Moreover, the Supervisory Board approved the new strategy of Polsat Plus Group and the dividend policy of the Company.

The Supervisory Board expressed its consent to take actions aimed at implementing the Company's share buy-back program, including the granting of securities for the Company's liabilities under the tender offer for the sale of the Company's shares.

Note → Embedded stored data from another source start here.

blankName (saracardoso/Metabolic_Models): Histidine metabolism
Organism: Homo sapiens
15 reactions and 45 genes.

1. MAR04658, EC 2.1.2.5
   5-formiminotetrahydrofolate + glutamate => H+ + N-formimino-L-glutamate + THF  (cytosol)
   Genes: FTCD
   Evidence: PMID 10773664, 13672973, 14697341, 15272307, 7050870, 9677387 Closed in the default model.

2. Formation of homocarnosine (MAR04606), EC 6.3.2.11
   4-aminobutyrate + ATP + histidine => AMP + H+ + homocarnosine + PPi  (cytosol)
   Genes: CARNS1
   Evidence: PMID 448355, 487087 Closed in the default model.

3. Hydrolysis of homocarnosine (MAR04607), EC 3.4.13.18, 3.4.13.20
   H2O + homocarnosine => 4-aminobutyrate + histidine  (cytosol)
   Genes: CNDP2 or CNDP1
   Evidence: PMID 2334521, 4026801 Closed in the default model.

4. MAR04428, EC 4.1.1.22, 4.1.1.28
   H+ + histidine => CO2 + histamine  (cytosol)
   Genes: DDC or HDC
   Evidence: PMID 11513473, 6778871 Closed in the default model.

5. MAR04429, EC 2.1.1.8
   histamine + SAM => H+ + N-methylhistamine + SAH  (cytosol)
   Genes: HNMT

6. MAR04430, EC 1.4.3.4
   H2O + N-methylhistamine + O2 => H+ + H2O2 + methylimidazole-acetaldehyde + NH3  (cytosol)
   Genes: AOC1 or MAOB or AOC3 or AOC2 or MAOA

7. MAR04431, EC 1.2.1.5
   H2O + methylimidazole-acetaldehyde + NAD+ => 2 H+ + methylimidazoleacetic acid + NADH  (cytosol)
   Genes: ALDH3B1 or ALDH3A1 or ALDH3B2 or ALDH1A3

8. MAR08783, EC 1.4.3.6, 1.4.3.21, 1.4.3.22
   H2O + histamine + O2 => H+ + H2O2 + imidazole-4-acetaldehyde + NH3  (cytosol)
   Genes: AOC1 or AOC3 or AOC2

9. MAR08784, EC 1.2.1.3
   H2O + imidazole-4-acetaldehyde + NAD+ => 2 H+ + imidazole-4-acetate + NADH  (cytosol)
   Genes: ALDH3A2 or ALDH2 or ALDH1B1 or ALDH9A1 or ALDH7A1

10. MAR04437, EC 4.3.1.3
   histidine => H+ + NH3 + urocanate  (cytosol)
   Genes: HAL
   Evidence: PMID 9432011

11. MAR04712, EC 4.2.1.49
   H2O + urocanate => 4-imidazolone-5-propanoate  (cytosol)
   Genes: UROC1
   Evidence: PMID 14702039 Closed in the default model.

12. MAR04660, EC 3.5.2.7
   4-imidazolone-5-propanoate + H2O => H+ + N-formimino-L-glutamate  (cytosol)
   Genes: AMDHD1
   Evidence: PMID 13739526, 13914653 Closed in the default model.

13. Formation of Methyl-Histidine (MAR09939), EC 2.1.1.-
   histidine + SAM <=> H+ + SAH + 3-Methylhistidine  (cytosol)
   Evidence: PMID 21962087

14. MAR05338, EC 2.3.1.199
   acetyl-CoA + S-[2-carboxy-1-(1H-imidazol-4-yl)ethyl]-L-cysteine => CoA + H+ + N-acetyl-S-[2-carboxy-1-(1H-imidazol-4-yl)ethyl]-L-cysteine  (cytosol)
   Genes: ELOVL5 or ELOVL1 or ELOVL4 or ELOVL3 or ELOVL7 or ELOVL6 or ELOVL2
   Evidence: PMID 8898873, 11669511 Closed in the default model.

15. MAR05339, EC 3.5.1.-
   H2O + N-acetyl-S-[2-carboxy-1-(1H-imidazol-4-yl)ethyl]-L-cysteine => acetate + S-[2-carboxy-1-(1H-imidazol-4-yl)ethyl]-L-cysteine  (cytosol)
   Genes: SIRT2 or SIRT6 or ACER3 or SIRT1 or SIRT5 or OARD1 or ACY3 or MACROD1 or NAAA or SIRT3 or NTAQ1 or NTAN1 or MACROD2 or SIRT7
   Evidence: PMID 11669511, 8898873 Closed in the default model.
4026. PAS chr2-1 0753 DSB M9 cycle accumulation sec acc kar2p complex (PAS_chr2-1_0753_cycle_accumulation_sec_acc_Kar2p_complex)
   130 ATP + 130 H2O + PAS_chr2-1_0753_DSB_M9_misf2 -> 130 ADP + 130 Phosphate + 130 H+ + PAS_chr2-1_0753_DSB_M9_misfolding_acc  (endoplasmic reticulum)

4027. PAS_chr2-1_0794_DSB_PDI_II_PDI1_ERV2_Ero1p_complex Formation of folding complex with Kar2ATP and disulfide bond formation (PAS_chr2-1_0794_DSB_PDI_II_sec_PDI1_ERV2_Ero1p_complex)
   PDI-ox + PAS_chr2-1_0794_Kar2ATPcplx -> PDI + PAS_chr2-1_0794_DSB  (endoplasmic reticulum)

4028. PAS chr2-1 0794 DSB ERAD misfold sec Kar2p complex (PAS_chr2-1_0794_misfold_ERAD_sec_Kar2p_complex)
   8 ATP + 8 H2O + PAS_chr2-1_0794_DSB -> 8 ADP + 8 Phosphate + 8 H+ + PAS_chr2-1_0794_DSB_misf  (endoplasmic reticulum)

4029. PAS chr2-1 0794 DSB ERAD2A sec Pdi1p complex (PAS_chr2-1_0794_ERAD2A_sec_Pdi1p_complex)
   2 Reduced glutathione + PAS_chr2-1_0794_DSB_misf -> 2 H+ + Oxidized glutathione + PAS_chr2-1_0794_DSB_misf_G1  (endoplasmic reticulum)

4030. PAS_chr2-1_0794_DSB_ER no real function3 (PAS_chr2-1_0794_ERAD3B)
   PAS_chr2-1_0794_DSB_misf_G1 -> PAS_chr2-1_0794_DSB_misf_G2  (endoplasmic reticulum)

4031. PAS_chr2-1_0794_DSB_ER no real function4 (PAS_chr2-1_0794_ERAD4B)
   PAS_chr2-1_0794_DSB_misf_G2 -> PAS_chr2-1_0794_DSB_misf_G3  (endoplasmic reticulum)

4032. PAS chr2-1 0794 DSB GPImisfoldII (PAS_chr2-1_0794_ERAD5B)
   PAS_chr2-1_0794_DSB_misf_G3 -> PAS_chr2-1_0794_DSB_misf_G4  (endoplasmic reticulum)

4033. PAS_chr2-1_0794_DSB_Survaliancecplx formation of misfoled protein_Yos9p_Hrd3p_Hrd1p_Usa1p_Der1p (PAS_chr2-1_0794_ERADL_sec_Ubc6p_Ubc7p_Yos9p_Hrd1p_Hrd3p_Der1p_Usa1p_complex)
   PAS_chr2-1_0794_DSB_misf_G4 -> PAS_chr2-1_0794_DSB_misf_G5  (endoplasmic reticulum)

4034. PAS chr2-1 0794 DSB cycle accumulation sec pdi1p ero1p complex (PAS_chr2-1_0794_cycle_accumulation_sec_pdi1p_ero1p_complex)
   10 Oxygen + 20 Reduced glutathione + PAS_chr2-1_0794_DSB_misf -> 10 H2O2 + 10 Oxidized glutathione + PAS_chr2-1_0794_DSB_misf2  (endoplasmic reticulum)

4035. PAS chr2-1 0794 DSB cycle accumulation sec acc kar2p complex (PAS_chr2-1_0794_cycle_accumulation_sec_acc_Kar2p_complex)
   80 ATP + 80 H2O + PAS_chr2-1_0794_DSB_misf2 -> 80 ADP + 80 Phosphate + 80 H+ + PAS_chr2-1_0794_DSB_misfolding_acc  (endoplasmic reticulum)

4036. PAS_chr2-1_0794_DSB_s_COPII_normal_ERGL1A_sec_Sec12p_Sar1p_Sec23p_Sec24p_Erv29p_Bet1p_Bos1p_complex Pre budding complex forming for soluble proteins (PAS_chr2-1_0794_COPII_normal_ERGL1A_sec_Sec12p_Sar1p_Sec23p_Sec24p_Erv29p_Bet1p_Bos1p_complex)
   H2O + GTP + PAS_chr2-1_0794_DSB -> Phosphate + H+ + GDP + PAS_chr2-1_0794_DSB_COP_coated  (endoplasmic reticulum)

4037. PAS_chr2-1_0794_DSB_s_COPII_normal_ERGL1A_sec_Sec12p_Sar1p_Shl23p_Lst1p_Erv29p_Bet1p_Bos1p_complex Pre budding complex forming for soluble proteins (PAS_chr2-1_0794_COPII_normal_ERGL1A_sec_Sec12p_Sar1p_Shl23p_Lst1p_Erv29p_Bet1p_Bos1p_complex)
   H2O + GTP + PAS_chr2-1_0794_DSB -> Phosphate + H+ + GDP + PAS_chr2-1_0794_DSB_COP_coated  (endoplasmic reticulum)

4038. PAS_chr2-1_0850_DSB_PDI_II_PDI1_ERV2_Ero1p_complex Formation of folding complex with Kar2ATP and disulfide bond formation (PAS_chr2-1_0850_DSB_PDI_II_sec_PDI1_ERV2_Ero1p_complex)
   PDI-ox + PAS_chr2-1_0850_Kar2ATPcplx -> PDI + PAS_chr2-1_0850_DSB  (endoplasmic reticulum)

4039. PAS chr2-1 0850 DSB ERAD misfold sec Kar2p complex (PAS_chr2-1_0850_misfold_ERAD_sec_Kar2p_complex)
   5 ATP + 5 H2O + PAS_chr2-1_0850_DSB -> 5 ADP + 5 Phosphate + 5 H+ + PAS_chr2-1_0850_DSB_misf  (endoplasmic reticulum)

4040. PAS chr2-1 0850 DSB ERAD2A sec Pdi1p complex (PAS_chr2-1_0850_ERAD2A_sec_Pdi1p_complex)
   2 Reduced glutathione + PAS_chr2-1_0850_DSB_misf -> 2 H+ + Oxidized glutathione + PAS_chr2-1_0850_DSB_misf_G1  (endoplasmic reticulum)

4041. PAS_chr2-1_0850_DSB_ER no real function3 (PAS_chr2-1_0850_ERAD3B)
   PAS_chr2-1_0850_DSB_misf_G1 -> PAS_chr2-1_0850_DSB_misf_G2  (endoplasmic reticulum)

4042. PAS_chr2-1_0850_DSB_ER no real function4 (PAS_chr2-1_0850_ERAD4B)
   PAS_chr2-1_0850_DSB_misf_G2 -> PAS_chr2-1_0850_DSB_misf_G3  (endoplasmic reticulum)

4043. PAS chr2-1 0850 DSB GPImisfoldII (PAS_chr2-1_0850_ERAD5B)
   PAS_chr2-1_0850_DSB_misf_G3 -> PAS_chr2-1_0850_DSB_misf_G4  (endoplasmic reticulum)

4044. PAS_chr2-1_0850_DSB_Survaliancecplx formation of misfoled protein_Yos9p_Hrd3p_Hrd1p_Usa1p_Der1p (PAS_chr2-1_0850_ERADL_sec_Ubc6p_Ubc7p_Yos9p_Hrd1p_Hrd3p_Der1p_Usa1p_complex)
   PAS_chr2-1_0850_DSB_misf_G4 -> PAS_chr2-1_0850_DSB_misf_G5  (endoplasmic reticulum)

4045. PAS chr2-1 0850 DSB cycle accumulation sec pdi1p ero1p complex (PAS_chr2-1_0850_cycle_accumulation_sec_pdi1p_ero1p_complex)
   10 Oxygen + 20 Reduced glutathione + PAS_chr2-1_0850_DSB_misf -> 10 H2O2 + 10 Oxidized glutathione + PAS_chr2-1_0850_DSB_misf2  (endoplasmic reticulum)

4046. PAS chr2-1 0850 DSB cycle accumulation sec acc kar2p complex (PAS_chr2-1_0850_cycle_accumulation_sec_acc_Kar2p_complex)
   50 ATP + 50 H2O + PAS_chr2-1_0850_DSB_misf2 -> 50 ADP + 50 Phosphate + 50 H+ + PAS_chr2-1_0850_DSB_misfolding_acc  (endoplasmic reticulum)

4047. PAS_chr2-1_0850_DSB_s_COPII_normal_ERGL1A_sec_Sec12p_Sar1p_Sec23p_Sec24p_Erv29p_Bet1p_Bos1p_complex Pre budding complex forming for soluble proteins (PAS_chr2-1_0850_COPII_normal_ERGL1A_sec_Sec12p_Sar1p_Sec23p_Sec24p_Erv29p_Bet1p_Bos1p_complex)
   H2O + GTP + PAS_chr2-1_0850_DSB -> Phosphate + H+ + GDP + PAS_chr2-1_0850_DSB_COP_coated  (endoplasmic reticulum)

4048. PAS_chr2-1_0850_DSB_s_COPII_normal_ERGL1A_sec_Sec12p_Sar1p_Shl23p_Lst1p_Erv29p_Bet1p_Bos1p_complex Pre budding complex forming for soluble proteins (PAS_chr2-1_0850_COPII_normal_ERGL1A_sec_Sec12p_Sar1p_Shl23p_Lst1p_Erv29p_Bet1p_Bos1p_complex)
   H2O + GTP + PAS_chr2-1_0850_DSB -> Phosphate + H+ + GDP + PAS_chr2-1_0850_DSB_COP_coated  (endoplasmic reticulum)

4049. PAS_chr2-2_0048_DSB_PDI_II_PDI1_ERV2_Ero1p_complex Formation of folding complex with Kar2ATP and disulfide bond formation (PAS_chr2-2_0048_DSB_PDI_II_sec_PDI1_ERV2_Ero1p_complex)
   PDI-ox + PAS_chr2-2_0048_Kar2ATPcplx -> PDI + PAS_chr2-2_0048_DSB  (endoplasmic reticulum)

4050. PAS_chr2-2_0048_DSB_OG_EROG_Pmt2p_Pmt5p_Pmt1p_Pmt6p_Pmt4p_complex ER O-glycosylation (PAS_chr2-2_0048_OG_EROG_sec_Pmt2p_Pmt5p_Pmt1p_Pmt6p_Pmt4p_complex)
   Dolichyl phosphate D-mannose + PAS_chr2-2_0048_DSB -> Dolichyl phosphate + PAS_chr2-2_0048_DSB_OG_M1  (endoplasmic reticulum)

4051. PAS chr2-2 0048 DSB OG M1 ERAD misfold sec Kar2p complex (PAS_chr2-2_0048_misfold_ERAD_sec_Kar2p_complex)
   12 ATP + 12 H2O + PAS_chr2-2_0048_DSB_OG_M1 -> 12 ADP + 12 Phosphate + 12 H+ + PAS_chr2-2_0048_DSB_OG_M1_misf  (endoplasmic reticulum)

4052. PAS chr2-2 0048 DSB OG M1 ERAD2A sec Pdi1p complex (PAS_chr2-2_0048_ERAD2A_sec_Pdi1p_complex)
   2 Reduced glutathione + PAS_chr2-2_0048_DSB_OG_M1_misf -> 2 H+ + Oxidized glutathione + PAS_chr2-2_0048_DSB_OG_M1_misf_G1  (endoplasmic reticulum)

4053. PAS_chr2-2_0048_DSB_OG_M1_ER no real function3 (PAS_chr2-2_0048_ERAD3B)
   PAS_chr2-2_0048_DSB_OG_M1_misf_G1 -> PAS_chr2-2_0048_DSB_OG_M1_misf_G2  (endoplasmic reticulum)

4054. PAS_chr2-2_0048_DSB_OG_M1_ER no real function4 (PAS_chr2-2_0048_ERAD4B)
   PAS_chr2-2_0048_DSB_OG_M1_misf_G2 -> PAS_chr2-2_0048_DSB_OG_M1_misf_G3  (endoplasmic reticulum)

4055. PAS chr2-2 0048 DSB OG M1 GPImisfoldII (PAS_chr2-2_0048_ERAD5B)
   PAS_chr2-2_0048_DSB_OG_M1_misf_G3 -> PAS_chr2-2_0048_DSB_OG_M1_misf_G4  (endoplasmic reticulum)

4056. PAS_chr2-2_0048_DSB_OG_M1_Survaliancecplx formation of misfoled protein_Yos9p_Hrd3p_Hrd1p_Usa1p_Der1p (PAS_chr2-2_0048_ERADL_sec_Ubc6p_Ubc7p_Yos9p_Hrd1p_Hrd3p_Der1p_Usa1p_complex)
   PAS_chr2-2_0048_DSB_OG_M1_misf_G4 -> PAS_chr2-2_0048_DSB_OG_M1_misf_G5  (endoplasmic reticulum)

4057. PAS chr2-2 0048 DSB OG M1 cycle accumulation sec pdi1p ero1p complex (PAS_chr2-2_0048_cycle_accumulation_sec_pdi1p_ero1p_complex)
   10 Oxygen + 20 Reduced glutathione + PAS_chr2-2_0048_DSB_OG_M1_misf -> 10 H2O2 + 10 Oxidized glutathione + PAS_chr2-2_0048_DSB_OG_M1_misf2  (endoplasmic reticulum)

4058. PAS chr2-2 0048 DSB OG M1 cycle accumulation sec acc kar2p complex (PAS_chr2-2_0048_cycle_accumulation_sec_acc_Kar2p_complex)
   120 ATP + 120 H2O + PAS_chr2-2_0048_DSB_OG_M1_misf2 -> 120 ADP + 120 Phosphate + 120 H+ + PAS_chr2-2_0048_DSB_OG_M1_misfolding_acc  (endoplasmic reticulum)

4059. PAS_chr2-2_0048_DSB_OG_M1_s_COPII_normal_ERGL1A_sec_Sec12p_Sar1p_Sec23p_Sec24p_Erv29p_Bet1p_Bos1p_complex Pre budding complex forming for soluble proteins (PAS_chr2-2_0048_COPII_normal_ERGL1A_sec_Sec12p_Sar1p_Sec23p_Sec24p_Erv29p_Bet1p_Bos1p_complex)
   H2O + GTP + PAS_chr2-2_0048_DSB_OG_M1 -> Phosphate + H+ + GDP + PAS_chr2-2_0048_DSB_OG_M1_COP_coated  (endoplasmic reticulum)

4060. PAS_chr2-2_0048_DSB_OG_M1_s_COPII_normal_ERGL1A_sec_Sec12p_Sar1p_Shl23p_Lst1p_Erv29p_Bet1p_Bos1p_complex Pre budding complex forming for soluble proteins (PAS_chr2-2_0048_COPII_normal_ERGL1A_sec_Sec12p_Sar1p_Shl23p_Lst1p_Erv29p_Bet1p_Bos1p_complex)
   H2O + GTP + PAS_chr2-2_0048_DSB_OG_M1 -> Phosphate + H+ + GDP + PAS_chr2-2_0048_DSB_OG_M1_COP_coated  (endoplasmic reticulum)

4061. PAS_chr3_0428_DSB_PDI_II_PDI1_ERV2_Ero1p_complex Formation of folding complex with Kar2ATP and disulfide bond formation (PAS_chr3_0428_DSB_PDI_II_sec_PDI1_ERV2_Ero1p_complex)
   2 PDI-ox + PAS_chr3_0428_Kar2ATPcplx -> 2 PDI + PAS_chr3_0428_DSB  (endoplasmic reticulum)

4062. PAS chr3 0428 DSB ERAD misfold sec Kar2p complex (PAS_chr3_0428_misfold_ERAD_sec_Kar2p_complex)
   2 ATP + 2 H2O + PAS_chr3_0428_DSB -> 2 ADP + 2 Phosphate + 2 H+ + PAS_chr3_0428_DSB_misf  (endoplasmic reticulum)

4063. PAS chr3 0428 DSB ERAD2A sec Pdi1p complex (PAS_chr3_0428_ERAD2A_sec_Pdi1p_complex)
   4 Reduced glutathione + PAS_chr3_0428_DSB_misf -> 4 H+ + 2 Oxidized glutathione + PAS_chr3_0428_DSB_misf_G1  (endoplasmic reticulum)

4064. PAS_chr3_0428_DSB_ER no real function3 (PAS_chr3_0428_ERAD3B)
   PAS_chr3_0428_DSB_misf_G1 -> PAS_chr3_0428_DSB_misf_G2  (endoplasmic reticulum)

4065. PAS_chr3_0428_DSB_ER no real function4 (PAS_chr3_0428_ERAD4B)
   PAS_chr3_0428_DSB_misf_G2 -> PAS_chr3_0428_DSB_misf_G3  (endoplasmic reticulum)

4066. PAS chr3 0428 DSB GPImisfoldII (PAS_chr3_0428_ERAD5B)
   PAS_chr3_0428_DSB_misf_G3 -> PAS_chr3_0428_DSB_misf_G4  (endoplasmic reticulum)

4067. PAS_chr3_0428_DSB_Survaliancecplx formation of misfoled protein_Yos9p_Hrd3p_Hrd1p_Usa1p_Der1p (PAS_chr3_0428_ERADL_sec_Ubc6p_Ubc7p_Yos9p_Hrd1p_Hrd3p_Der1p_Usa1p_complex)
   PAS_chr3_0428_DSB_misf_G4 -> PAS_chr3_0428_DSB_misf_G5  (endoplasmic reticulum)

4068. PAS chr3 0428 DSB cycle accumulation sec pdi1p ero1p complex (PAS_chr3_0428_cycle_accumulation_sec_pdi1p_ero1p_complex)
   20 Oxygen + 40 Reduced glutathione + PAS_chr3_0428_DSB_misf -> 20 H2O2 + 20 Oxidized glutathione + PAS_chr3_0428_DSB_misf2  (endoplasmic reticulum)
15466. r_PAS_chr2-1_0158_peptide_translation
   2158 H2O + 1079 ATP + 1079 GTP + 25 L-Tyrosyl-tRNA(Tyr) + 29 L-Alanyl-tRNA(Ala) + 28 L-Arginyl-tRNA(Arg) + 24 L-Asparaginyl-tRNA(Asn) + 3 L-Cysteinyl-tRNA(Cys) + 21 L-Glutaminyl-tRNA(Gln) + 31 Glycyl-tRNA(Gly) + 14 L-Histidyl-tRNA(His) + 34 L-Isoleucyl-tRNA(Ile) + 45 L-Leucyl-tRNA(Leu) + 35 L-Lysine-tRNA (Lys) + 12 L-Methionyl-tRNA (Met) + 20 L-Phenylalanyl-tRNA(Phe) + 28 L-Prolyl-tRNA(Pro) + 40 L-Seryl-tRNA(Ser) + 34 L-Threonyl-tRNA(Thr) + 2 L-Tryptophanyl-tRNA(Trp) + 39 L-Valyl-tRNA(Val) + 37 L-Aspartyl-tRNA(Asp) + 38 L-Glutamyl-tRNA(Glu) → 2158 H+ + 2158 Phosphate + 1079 ADP + 1079 GDP + 25 tRNA(Tyr) + 29 tRNA(Ala) + 28 tRNA(Arg) + 24 tRNA(Asn) + 3 tRNA(Cys) + 21 tRNA(Gln) + 31 tRNA(Gly) + 14 tRNA(His) + 34 tRNA(Ile) + 45 tRNA(Leu) + 35 tRNA(Lys) + 12 tRNA(Met) + 20 tRNA(Phe) + 28 tRNA(Pro) + 40 tRNA(Ser) + 34 tRNA(Thr) + 2 tRNA(Trp) + 39 tRNA(Val) + 37 tRNA(Asp) + 38 tRNA (Glu) + PAS_chr2-1_0158_peptide  (cytoplasm)

15467. r_PAS_chr2-1_0160_peptide_translation
   3078 H2O + 1539 ATP + 1539 GTP + 26 L-Tyrosyl-tRNA(Tyr) + 69 L-Alanyl-tRNA(Ala) + 34 L-Arginyl-tRNA(Arg) + 30 L-Asparaginyl-tRNA(Asn) + 2 L-Cysteinyl-tRNA(Cys) + 27 L-Glutaminyl-tRNA(Gln) + 41 Glycyl-tRNA(Gly) + 12 L-Histidyl-tRNA(His) + 43 L-Isoleucyl-tRNA(Ile) + 65 L-Leucyl-tRNA(Leu) + 63 L-Lysine-tRNA (Lys) + 9 L-Methionyl-tRNA (Met) + 38 L-Phenylalanyl-tRNA(Phe) + 36 L-Prolyl-tRNA(Pro) + 54 L-Seryl-tRNA(Ser) + 35 L-Threonyl-tRNA(Thr) + 9 L-Tryptophanyl-tRNA(Trp) + 70 L-Valyl-tRNA(Val) + 49 L-Aspartyl-tRNA(Asp) + 57 L-Glutamyl-tRNA(Glu) → 3078 H+ + 3078 Phosphate + 1539 ADP + 1539 GDP + 26 tRNA(Tyr) + 69 tRNA(Ala) + 34 tRNA(Arg) + 30 tRNA(Asn) + 2 tRNA(Cys) + 27 tRNA(Gln) + 41 tRNA(Gly) + 12 tRNA(His) + 43 tRNA(Ile) + 65 tRNA(Leu) + 63 tRNA(Lys) + 9 tRNA(Met) + 38 tRNA(Phe) + 36 tRNA(Pro) + 54 tRNA(Ser) + 35 tRNA(Thr) + 9 tRNA(Trp) + 70 tRNA(Val) + 49 tRNA(Asp) + 57 tRNA (Glu) + PAS_chr2-1_0160_peptide  (cytoplasm)

15468. r_PAS_chr2-1_0163_peptide_translation
   4378 H2O + 2189 ATP + 2189 GTP + 44 L-Tyrosyl-tRNA(Tyr) + 63 L-Alanyl-tRNA(Ala) + 55 L-Arginyl-tRNA(Arg) + 59 L-Asparaginyl-tRNA(Asn) + 21 L-Cysteinyl-tRNA(Cys) + 45 L-Glutaminyl-tRNA(Gln) + 54 Glycyl-tRNA(Gly) + 17 L-Histidyl-tRNA(His) + 69 L-Isoleucyl-tRNA(Ile) + 102 L-Leucyl-tRNA(Leu) + 84 L-Lysine-tRNA (Lys) + 26 L-Methionyl-tRNA (Met) + 50 L-Phenylalanyl-tRNA(Phe) + 47 L-Prolyl-tRNA(Pro) + 77 L-Seryl-tRNA(Ser) + 64 L-Threonyl-tRNA(Thr) + 8 L-Tryptophanyl-tRNA(Trp) + 70 L-Valyl-tRNA(Val) + 66 L-Aspartyl-tRNA(Asp) + 73 L-Glutamyl-tRNA(Glu) → 4378 H+ + 4378 Phosphate + 2189 ADP + 2189 GDP + 44 tRNA(Tyr) + 63 tRNA(Ala) + 55 tRNA(Arg) + 59 tRNA(Asn) + 21 tRNA(Cys) + 45 tRNA(Gln) + 54 tRNA(Gly) + 17 tRNA(His) + 69 tRNA(Ile) + 102 tRNA(Leu) + 84 tRNA(Lys) + 26 tRNA(Met) + 50 tRNA(Phe) + 47 tRNA(Pro) + 77 tRNA(Ser) + 64 tRNA(Thr) + 8 tRNA(Trp) + 70 tRNA(Val) + 66 tRNA(Asp) + 73 tRNA (Glu) + PAS_chr2-1_0163_peptide  (cytoplasm)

The Supervisory Board expressed its consent to the acquisition of shares in Stork 5 sp. z o.o. and Plus Finanse sp. z o.o., for the conclusion of an investment agreement by the Company and the acquisition of shares in eobuwie S.A. (currently: Modivo S.A.), as well as for the conclusion of an investment agreement concerning the acquisition of shares in the special purpose vehicle PLCOM sp. z o.o. (currently: Exion Hydrogen Polskie Elektrolizery sp. z o.o.), and additionally to continue the acquisition of shares in Netia S.A. The Supervisory Board also granted its consent to the sale of 99.99% of shares in Polkomtel Infrastruktura sp. z o.o. to Cellnex Poland sp. z o.o. and all shares in TVO sp. z o.o. to Polsat Investments Limited, as well as to the disposal of 90% of shares in MESE sp. z o.o. to PAK Polska Czysta Energia sp. z o.o.

The Supervisory Board also conducted on-going and periodic assessments of transactions with related parties which included an evaluation whether such transactions were concluded at arm’s length.

Several times the Supervisory Board expressed its consent to changes in the composition of the supervisory boards of the Company’s significant subsidiaries. Moreover, the Supervisory Board awarded bonuses to the Company’s Management Board Members.

Pursuant to art. 90g of the Act of July 25, 2005 on public offering and the conditions for introducing financial instruments to the organized trading system and on public companies, the Supervisory Board adopted the report on the remuneration of the Members of the Company's Management Board and Supervisory Board for the years 2019-2020.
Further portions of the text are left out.